GIVEN RECORDS Block Start
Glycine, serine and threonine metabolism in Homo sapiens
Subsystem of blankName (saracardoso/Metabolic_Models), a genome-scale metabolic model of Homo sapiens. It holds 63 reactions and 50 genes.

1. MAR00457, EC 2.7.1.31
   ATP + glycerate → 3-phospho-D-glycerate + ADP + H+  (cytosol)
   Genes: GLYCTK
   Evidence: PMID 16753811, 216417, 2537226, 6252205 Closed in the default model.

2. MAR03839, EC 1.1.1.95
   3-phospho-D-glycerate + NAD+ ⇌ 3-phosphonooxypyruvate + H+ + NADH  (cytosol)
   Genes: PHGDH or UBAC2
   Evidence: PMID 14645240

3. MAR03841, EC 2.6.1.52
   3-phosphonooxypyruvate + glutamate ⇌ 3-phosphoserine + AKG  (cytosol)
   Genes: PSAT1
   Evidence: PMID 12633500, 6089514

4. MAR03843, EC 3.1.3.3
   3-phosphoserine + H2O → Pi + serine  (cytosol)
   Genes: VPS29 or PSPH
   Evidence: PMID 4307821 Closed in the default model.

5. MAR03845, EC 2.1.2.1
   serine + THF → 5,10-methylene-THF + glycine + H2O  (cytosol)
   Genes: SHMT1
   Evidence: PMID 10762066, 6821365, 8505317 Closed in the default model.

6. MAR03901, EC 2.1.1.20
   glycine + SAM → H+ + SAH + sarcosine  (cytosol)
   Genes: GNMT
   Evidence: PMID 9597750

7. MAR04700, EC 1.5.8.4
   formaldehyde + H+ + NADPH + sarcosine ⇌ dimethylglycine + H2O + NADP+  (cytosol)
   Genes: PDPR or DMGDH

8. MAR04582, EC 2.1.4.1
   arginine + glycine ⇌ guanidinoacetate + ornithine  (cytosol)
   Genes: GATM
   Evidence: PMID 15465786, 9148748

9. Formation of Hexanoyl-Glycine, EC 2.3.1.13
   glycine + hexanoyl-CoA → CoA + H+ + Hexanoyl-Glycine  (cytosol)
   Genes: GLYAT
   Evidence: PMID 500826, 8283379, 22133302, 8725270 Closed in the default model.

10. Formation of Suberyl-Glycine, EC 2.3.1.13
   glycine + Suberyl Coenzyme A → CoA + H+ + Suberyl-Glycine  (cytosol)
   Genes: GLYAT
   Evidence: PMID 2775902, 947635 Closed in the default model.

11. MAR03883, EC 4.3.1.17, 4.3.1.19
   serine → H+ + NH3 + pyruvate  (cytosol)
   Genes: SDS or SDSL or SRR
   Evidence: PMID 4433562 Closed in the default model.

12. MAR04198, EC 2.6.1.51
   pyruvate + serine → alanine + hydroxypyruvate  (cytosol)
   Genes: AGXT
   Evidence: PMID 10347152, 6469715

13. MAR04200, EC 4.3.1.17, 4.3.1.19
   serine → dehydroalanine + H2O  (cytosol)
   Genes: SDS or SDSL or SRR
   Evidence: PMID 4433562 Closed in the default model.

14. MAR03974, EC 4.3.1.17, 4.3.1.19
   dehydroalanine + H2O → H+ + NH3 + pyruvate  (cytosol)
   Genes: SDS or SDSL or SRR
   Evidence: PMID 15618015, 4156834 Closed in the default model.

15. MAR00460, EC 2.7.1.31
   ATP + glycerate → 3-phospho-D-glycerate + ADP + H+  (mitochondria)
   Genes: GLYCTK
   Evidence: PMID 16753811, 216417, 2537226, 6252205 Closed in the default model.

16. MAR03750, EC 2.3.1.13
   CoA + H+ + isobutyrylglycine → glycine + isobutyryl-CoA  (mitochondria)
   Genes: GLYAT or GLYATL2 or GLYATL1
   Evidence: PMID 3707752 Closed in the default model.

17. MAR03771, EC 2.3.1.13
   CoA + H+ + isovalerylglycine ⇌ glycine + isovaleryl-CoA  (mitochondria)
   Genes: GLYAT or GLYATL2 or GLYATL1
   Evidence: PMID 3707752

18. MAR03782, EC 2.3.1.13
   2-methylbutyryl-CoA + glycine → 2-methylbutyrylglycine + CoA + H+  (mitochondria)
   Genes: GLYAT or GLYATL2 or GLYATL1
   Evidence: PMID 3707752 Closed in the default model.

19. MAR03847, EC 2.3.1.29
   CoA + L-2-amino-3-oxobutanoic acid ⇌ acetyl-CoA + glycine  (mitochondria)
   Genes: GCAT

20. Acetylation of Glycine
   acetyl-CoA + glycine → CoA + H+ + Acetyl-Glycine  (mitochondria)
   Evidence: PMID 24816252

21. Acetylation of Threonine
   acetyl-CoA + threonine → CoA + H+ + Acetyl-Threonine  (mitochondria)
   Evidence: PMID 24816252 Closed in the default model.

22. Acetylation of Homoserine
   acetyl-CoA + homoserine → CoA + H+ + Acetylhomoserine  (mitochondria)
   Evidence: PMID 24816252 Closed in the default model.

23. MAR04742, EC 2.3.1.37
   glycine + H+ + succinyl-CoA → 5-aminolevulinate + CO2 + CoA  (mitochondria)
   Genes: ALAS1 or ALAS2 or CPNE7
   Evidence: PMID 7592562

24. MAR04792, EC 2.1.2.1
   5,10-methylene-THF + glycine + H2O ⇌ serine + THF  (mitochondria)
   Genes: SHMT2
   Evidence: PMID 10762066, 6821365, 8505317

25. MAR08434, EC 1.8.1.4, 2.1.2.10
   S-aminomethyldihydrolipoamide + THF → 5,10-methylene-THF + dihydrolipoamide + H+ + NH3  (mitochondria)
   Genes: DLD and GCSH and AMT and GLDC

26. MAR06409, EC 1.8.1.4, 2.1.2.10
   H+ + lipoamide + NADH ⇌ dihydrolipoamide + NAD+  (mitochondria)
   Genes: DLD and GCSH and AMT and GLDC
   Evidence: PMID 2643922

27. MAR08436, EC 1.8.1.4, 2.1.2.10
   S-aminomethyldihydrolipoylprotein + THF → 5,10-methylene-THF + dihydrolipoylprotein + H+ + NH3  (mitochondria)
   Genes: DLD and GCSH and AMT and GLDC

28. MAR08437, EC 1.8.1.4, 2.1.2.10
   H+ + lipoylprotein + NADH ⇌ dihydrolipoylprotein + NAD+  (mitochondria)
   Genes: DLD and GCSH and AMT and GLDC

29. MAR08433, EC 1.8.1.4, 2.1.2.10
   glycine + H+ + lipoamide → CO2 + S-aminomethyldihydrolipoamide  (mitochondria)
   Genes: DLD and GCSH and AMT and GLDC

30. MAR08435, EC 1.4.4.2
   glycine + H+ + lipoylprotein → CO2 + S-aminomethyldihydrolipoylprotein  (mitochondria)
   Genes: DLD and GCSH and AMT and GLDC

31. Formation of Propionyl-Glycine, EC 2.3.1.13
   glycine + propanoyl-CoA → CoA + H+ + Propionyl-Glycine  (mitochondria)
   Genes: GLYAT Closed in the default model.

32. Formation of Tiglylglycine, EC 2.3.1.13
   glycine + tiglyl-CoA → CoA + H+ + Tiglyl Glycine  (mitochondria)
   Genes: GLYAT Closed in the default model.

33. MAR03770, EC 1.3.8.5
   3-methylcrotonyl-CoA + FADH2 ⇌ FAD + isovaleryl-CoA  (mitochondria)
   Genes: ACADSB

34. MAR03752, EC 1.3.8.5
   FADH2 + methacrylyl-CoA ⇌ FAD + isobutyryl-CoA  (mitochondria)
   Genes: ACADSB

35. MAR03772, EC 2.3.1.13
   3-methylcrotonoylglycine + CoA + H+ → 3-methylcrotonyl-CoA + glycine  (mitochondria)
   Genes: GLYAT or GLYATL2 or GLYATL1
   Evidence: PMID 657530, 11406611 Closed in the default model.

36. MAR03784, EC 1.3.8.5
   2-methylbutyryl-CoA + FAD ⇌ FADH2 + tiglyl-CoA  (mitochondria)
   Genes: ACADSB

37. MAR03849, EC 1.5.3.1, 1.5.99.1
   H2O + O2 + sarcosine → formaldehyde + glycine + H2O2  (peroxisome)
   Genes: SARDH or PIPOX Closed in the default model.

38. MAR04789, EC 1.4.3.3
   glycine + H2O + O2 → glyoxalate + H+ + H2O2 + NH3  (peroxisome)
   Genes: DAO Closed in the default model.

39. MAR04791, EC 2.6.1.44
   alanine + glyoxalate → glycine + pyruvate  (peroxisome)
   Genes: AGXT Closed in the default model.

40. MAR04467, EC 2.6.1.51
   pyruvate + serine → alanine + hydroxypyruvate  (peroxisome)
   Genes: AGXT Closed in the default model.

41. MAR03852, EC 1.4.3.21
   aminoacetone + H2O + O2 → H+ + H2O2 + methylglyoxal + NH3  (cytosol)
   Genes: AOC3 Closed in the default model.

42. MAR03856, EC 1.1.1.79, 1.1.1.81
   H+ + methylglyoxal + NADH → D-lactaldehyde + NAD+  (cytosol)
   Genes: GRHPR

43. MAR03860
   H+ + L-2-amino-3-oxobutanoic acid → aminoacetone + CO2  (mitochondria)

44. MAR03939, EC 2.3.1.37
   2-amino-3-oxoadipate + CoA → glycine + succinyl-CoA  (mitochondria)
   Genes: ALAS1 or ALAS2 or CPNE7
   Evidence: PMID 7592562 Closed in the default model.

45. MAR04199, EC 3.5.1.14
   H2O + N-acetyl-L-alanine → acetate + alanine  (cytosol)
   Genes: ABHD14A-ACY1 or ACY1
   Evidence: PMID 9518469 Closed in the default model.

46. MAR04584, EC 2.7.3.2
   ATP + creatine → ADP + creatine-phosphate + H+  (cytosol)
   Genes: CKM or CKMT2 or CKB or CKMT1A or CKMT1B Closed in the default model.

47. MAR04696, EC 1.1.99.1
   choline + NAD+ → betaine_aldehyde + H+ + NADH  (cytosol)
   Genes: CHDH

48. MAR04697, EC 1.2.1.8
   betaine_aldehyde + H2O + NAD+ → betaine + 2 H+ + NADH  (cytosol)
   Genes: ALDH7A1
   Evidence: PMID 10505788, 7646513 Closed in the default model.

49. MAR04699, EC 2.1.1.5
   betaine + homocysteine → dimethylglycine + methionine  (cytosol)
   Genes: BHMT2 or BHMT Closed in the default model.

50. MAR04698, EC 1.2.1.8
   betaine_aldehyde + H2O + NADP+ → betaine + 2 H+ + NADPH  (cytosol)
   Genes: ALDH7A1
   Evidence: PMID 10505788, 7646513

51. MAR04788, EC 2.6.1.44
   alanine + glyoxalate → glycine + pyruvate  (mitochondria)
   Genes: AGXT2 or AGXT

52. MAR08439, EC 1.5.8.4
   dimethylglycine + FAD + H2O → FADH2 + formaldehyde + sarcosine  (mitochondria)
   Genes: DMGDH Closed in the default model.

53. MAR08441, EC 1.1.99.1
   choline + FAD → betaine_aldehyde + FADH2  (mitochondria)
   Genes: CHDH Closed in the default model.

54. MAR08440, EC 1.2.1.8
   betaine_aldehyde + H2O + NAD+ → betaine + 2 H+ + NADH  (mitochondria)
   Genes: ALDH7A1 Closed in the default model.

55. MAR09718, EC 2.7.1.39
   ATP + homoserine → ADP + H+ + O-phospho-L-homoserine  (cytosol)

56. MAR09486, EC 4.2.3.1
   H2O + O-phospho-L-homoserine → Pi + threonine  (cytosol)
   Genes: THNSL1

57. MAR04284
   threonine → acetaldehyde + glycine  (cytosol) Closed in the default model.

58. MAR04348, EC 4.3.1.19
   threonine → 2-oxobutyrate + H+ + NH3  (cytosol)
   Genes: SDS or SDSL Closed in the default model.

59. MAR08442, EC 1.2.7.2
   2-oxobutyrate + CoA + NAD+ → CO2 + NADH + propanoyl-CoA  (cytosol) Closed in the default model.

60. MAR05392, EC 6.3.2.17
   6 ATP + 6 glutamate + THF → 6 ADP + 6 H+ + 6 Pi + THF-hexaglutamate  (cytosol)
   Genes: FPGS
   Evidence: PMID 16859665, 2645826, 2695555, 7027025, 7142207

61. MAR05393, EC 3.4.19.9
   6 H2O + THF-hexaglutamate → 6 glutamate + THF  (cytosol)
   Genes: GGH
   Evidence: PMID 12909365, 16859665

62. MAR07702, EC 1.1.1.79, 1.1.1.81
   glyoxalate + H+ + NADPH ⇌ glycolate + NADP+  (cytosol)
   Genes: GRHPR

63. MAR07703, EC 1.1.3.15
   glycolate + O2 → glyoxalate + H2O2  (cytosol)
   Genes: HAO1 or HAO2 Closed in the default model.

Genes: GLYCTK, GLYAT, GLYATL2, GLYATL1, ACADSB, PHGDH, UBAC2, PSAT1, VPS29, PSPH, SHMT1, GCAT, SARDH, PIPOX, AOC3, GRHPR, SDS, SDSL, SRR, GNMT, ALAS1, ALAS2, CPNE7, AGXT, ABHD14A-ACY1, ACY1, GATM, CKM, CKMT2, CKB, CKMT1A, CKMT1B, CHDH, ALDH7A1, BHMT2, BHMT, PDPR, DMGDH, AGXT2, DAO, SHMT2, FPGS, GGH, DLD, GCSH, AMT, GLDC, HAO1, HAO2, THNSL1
GIVEN RECORDS Block End
GIVEN RECORDS Block Start
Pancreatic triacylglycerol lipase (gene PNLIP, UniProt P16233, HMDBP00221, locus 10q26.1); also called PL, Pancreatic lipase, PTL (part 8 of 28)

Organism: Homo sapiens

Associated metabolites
GIVEN RECORDS Block End
GIVEN RECORDS Block Start
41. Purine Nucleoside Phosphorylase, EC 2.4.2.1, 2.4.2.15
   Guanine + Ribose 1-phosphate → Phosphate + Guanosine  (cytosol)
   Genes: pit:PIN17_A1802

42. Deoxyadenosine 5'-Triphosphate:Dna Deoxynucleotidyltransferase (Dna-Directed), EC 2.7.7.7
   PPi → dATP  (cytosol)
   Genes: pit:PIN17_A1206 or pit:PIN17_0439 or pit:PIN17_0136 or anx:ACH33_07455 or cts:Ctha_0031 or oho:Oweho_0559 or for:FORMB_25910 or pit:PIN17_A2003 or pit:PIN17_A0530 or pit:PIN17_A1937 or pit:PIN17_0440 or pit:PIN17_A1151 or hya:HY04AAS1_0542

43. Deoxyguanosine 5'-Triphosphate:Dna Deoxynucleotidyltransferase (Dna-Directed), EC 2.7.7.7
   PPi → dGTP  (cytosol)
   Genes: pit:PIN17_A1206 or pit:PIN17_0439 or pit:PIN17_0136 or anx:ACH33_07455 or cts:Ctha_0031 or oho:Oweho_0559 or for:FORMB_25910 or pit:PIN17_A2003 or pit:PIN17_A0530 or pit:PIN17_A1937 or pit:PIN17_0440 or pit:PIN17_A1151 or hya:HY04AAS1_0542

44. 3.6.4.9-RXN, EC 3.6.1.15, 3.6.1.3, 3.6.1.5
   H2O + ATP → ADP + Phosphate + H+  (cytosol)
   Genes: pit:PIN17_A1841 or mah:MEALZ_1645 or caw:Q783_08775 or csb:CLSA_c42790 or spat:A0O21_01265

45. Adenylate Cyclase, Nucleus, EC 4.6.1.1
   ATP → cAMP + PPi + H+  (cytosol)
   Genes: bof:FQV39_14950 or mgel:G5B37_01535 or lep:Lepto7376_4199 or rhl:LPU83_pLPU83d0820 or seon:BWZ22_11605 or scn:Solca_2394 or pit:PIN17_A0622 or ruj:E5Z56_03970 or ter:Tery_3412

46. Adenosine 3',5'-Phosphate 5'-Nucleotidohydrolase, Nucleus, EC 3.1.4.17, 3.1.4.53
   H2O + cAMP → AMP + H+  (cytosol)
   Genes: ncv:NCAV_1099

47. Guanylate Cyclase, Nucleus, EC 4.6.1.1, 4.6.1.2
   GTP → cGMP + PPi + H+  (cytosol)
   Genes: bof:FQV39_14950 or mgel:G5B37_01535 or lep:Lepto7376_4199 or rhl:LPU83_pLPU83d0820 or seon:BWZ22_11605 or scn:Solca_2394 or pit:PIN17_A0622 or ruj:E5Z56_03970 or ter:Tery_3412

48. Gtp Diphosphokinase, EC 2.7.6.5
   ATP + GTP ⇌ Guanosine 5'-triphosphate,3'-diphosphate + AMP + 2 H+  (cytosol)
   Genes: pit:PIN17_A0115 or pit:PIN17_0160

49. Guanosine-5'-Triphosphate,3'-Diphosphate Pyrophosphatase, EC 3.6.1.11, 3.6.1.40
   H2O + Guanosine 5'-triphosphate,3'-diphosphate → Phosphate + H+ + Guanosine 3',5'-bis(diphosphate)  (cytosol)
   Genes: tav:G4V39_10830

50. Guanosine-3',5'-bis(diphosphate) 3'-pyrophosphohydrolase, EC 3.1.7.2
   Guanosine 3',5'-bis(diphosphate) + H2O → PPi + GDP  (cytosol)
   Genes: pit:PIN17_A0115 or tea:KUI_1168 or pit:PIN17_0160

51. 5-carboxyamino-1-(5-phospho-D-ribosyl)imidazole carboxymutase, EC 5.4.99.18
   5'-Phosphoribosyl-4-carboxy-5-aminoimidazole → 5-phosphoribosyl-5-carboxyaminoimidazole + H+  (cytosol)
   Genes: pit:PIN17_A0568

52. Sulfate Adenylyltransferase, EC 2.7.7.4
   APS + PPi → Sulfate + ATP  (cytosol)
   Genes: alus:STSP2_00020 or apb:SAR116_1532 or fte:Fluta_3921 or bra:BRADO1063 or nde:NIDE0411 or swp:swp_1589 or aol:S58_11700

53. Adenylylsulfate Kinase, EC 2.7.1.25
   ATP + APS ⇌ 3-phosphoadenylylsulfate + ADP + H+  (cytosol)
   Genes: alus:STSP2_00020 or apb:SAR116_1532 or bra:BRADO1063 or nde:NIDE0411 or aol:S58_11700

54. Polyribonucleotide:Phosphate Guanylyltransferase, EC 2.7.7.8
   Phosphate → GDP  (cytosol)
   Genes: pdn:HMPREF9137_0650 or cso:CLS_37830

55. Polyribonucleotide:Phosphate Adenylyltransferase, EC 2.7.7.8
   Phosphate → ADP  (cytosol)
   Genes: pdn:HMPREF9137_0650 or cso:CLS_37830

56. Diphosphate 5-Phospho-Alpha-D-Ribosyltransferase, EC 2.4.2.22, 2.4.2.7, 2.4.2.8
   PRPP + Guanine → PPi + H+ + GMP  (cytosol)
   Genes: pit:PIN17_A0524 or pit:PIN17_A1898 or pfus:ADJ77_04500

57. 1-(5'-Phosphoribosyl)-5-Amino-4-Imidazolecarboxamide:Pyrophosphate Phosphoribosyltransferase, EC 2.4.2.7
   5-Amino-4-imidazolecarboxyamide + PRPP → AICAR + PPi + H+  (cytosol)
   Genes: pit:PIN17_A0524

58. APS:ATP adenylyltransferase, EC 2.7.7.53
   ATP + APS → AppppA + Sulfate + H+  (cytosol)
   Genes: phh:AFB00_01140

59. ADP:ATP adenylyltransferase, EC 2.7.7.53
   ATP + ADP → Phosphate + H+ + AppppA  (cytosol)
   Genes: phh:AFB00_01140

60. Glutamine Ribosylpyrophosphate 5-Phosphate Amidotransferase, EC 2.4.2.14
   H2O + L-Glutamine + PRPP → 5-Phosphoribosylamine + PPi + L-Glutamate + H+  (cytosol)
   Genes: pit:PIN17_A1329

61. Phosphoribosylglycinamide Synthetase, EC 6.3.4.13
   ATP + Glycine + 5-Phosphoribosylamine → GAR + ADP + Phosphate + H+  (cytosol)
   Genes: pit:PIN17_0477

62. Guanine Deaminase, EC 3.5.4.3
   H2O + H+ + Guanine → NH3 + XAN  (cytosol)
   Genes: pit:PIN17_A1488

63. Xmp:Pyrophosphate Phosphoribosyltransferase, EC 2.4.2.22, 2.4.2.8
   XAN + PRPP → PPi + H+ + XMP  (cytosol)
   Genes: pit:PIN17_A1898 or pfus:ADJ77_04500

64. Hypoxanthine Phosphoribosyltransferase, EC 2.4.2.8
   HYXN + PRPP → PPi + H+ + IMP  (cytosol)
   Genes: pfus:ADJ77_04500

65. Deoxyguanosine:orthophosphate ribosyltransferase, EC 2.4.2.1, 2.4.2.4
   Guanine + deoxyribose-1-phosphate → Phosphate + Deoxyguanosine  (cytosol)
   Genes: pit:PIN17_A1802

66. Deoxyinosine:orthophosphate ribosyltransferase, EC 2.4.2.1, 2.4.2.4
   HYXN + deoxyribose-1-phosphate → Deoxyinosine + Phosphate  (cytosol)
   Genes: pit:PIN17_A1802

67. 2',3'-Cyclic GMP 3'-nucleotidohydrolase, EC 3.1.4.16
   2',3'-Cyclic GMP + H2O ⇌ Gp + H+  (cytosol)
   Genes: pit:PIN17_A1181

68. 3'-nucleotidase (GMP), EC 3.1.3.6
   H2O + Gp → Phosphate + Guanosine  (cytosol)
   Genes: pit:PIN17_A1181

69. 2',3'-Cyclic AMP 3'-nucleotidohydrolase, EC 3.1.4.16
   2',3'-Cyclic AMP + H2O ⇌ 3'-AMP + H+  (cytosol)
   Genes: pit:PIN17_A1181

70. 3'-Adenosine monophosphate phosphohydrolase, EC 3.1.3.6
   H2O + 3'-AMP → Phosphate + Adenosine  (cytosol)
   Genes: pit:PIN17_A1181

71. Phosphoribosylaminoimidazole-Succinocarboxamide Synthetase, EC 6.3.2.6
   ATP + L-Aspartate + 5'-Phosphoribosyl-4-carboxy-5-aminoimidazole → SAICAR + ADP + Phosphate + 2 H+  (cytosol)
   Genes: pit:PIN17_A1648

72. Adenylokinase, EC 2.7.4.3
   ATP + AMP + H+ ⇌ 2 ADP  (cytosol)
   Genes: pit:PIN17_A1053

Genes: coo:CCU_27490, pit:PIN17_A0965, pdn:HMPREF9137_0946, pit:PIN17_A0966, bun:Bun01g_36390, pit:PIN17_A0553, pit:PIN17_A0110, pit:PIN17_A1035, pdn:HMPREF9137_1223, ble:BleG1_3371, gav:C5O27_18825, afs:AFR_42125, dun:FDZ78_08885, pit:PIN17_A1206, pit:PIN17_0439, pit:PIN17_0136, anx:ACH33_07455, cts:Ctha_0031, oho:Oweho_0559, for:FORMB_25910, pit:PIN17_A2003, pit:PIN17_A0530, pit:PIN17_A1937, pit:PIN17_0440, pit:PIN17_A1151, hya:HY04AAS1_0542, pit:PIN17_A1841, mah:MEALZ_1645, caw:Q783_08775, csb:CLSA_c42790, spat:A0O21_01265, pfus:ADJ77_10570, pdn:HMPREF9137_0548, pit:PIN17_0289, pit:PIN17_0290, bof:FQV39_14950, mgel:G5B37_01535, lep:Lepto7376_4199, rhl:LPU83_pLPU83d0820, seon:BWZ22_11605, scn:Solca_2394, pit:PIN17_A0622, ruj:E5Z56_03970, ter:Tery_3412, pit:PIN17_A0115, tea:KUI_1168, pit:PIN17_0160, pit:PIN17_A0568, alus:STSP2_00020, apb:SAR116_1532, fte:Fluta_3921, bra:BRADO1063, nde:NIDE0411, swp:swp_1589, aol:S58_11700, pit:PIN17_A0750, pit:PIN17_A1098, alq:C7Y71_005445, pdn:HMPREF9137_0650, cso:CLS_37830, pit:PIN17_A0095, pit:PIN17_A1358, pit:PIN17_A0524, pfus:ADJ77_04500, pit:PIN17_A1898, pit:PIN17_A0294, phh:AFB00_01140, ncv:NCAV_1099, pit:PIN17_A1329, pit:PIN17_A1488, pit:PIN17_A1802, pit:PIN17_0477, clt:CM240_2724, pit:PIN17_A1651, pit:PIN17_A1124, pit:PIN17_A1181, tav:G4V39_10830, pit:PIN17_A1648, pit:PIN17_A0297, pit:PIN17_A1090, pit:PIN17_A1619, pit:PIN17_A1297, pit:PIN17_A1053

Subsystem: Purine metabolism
GIVEN RECORDS Block End
- _PROBLEM STATEMENT_
Some lines contain the word "PHGDH". Pull each one out of the listing.

- _SOLUTION TO THIS TASK_
   Genes: PHGDH or UBAC2
Genes: GLYCTK, GLYAT, GLYATL2, GLYATL1, ACADSB, PHGDH, UBAC2, PSAT1, VPS29, PSPH, SHMT1, GCAT, SARDH, PIPOX, AOC3, GRHPR, SDS, SDSL, SRR, GNMT, ALAS1, ALAS2, CPNE7, AGXT, ABHD14A-ACY1, ACY1, GATM, CKM, CKMT2, CKB, CKMT1A, CKMT1B, CHDH, ALDH7A1, BHMT2, BHMT, PDPR, DMGDH, AGXT2, DAO, SHMT2, FPGS, GGH, DLD, GCSH, AMT, GLDC, HAO1, HAO2, THNSL1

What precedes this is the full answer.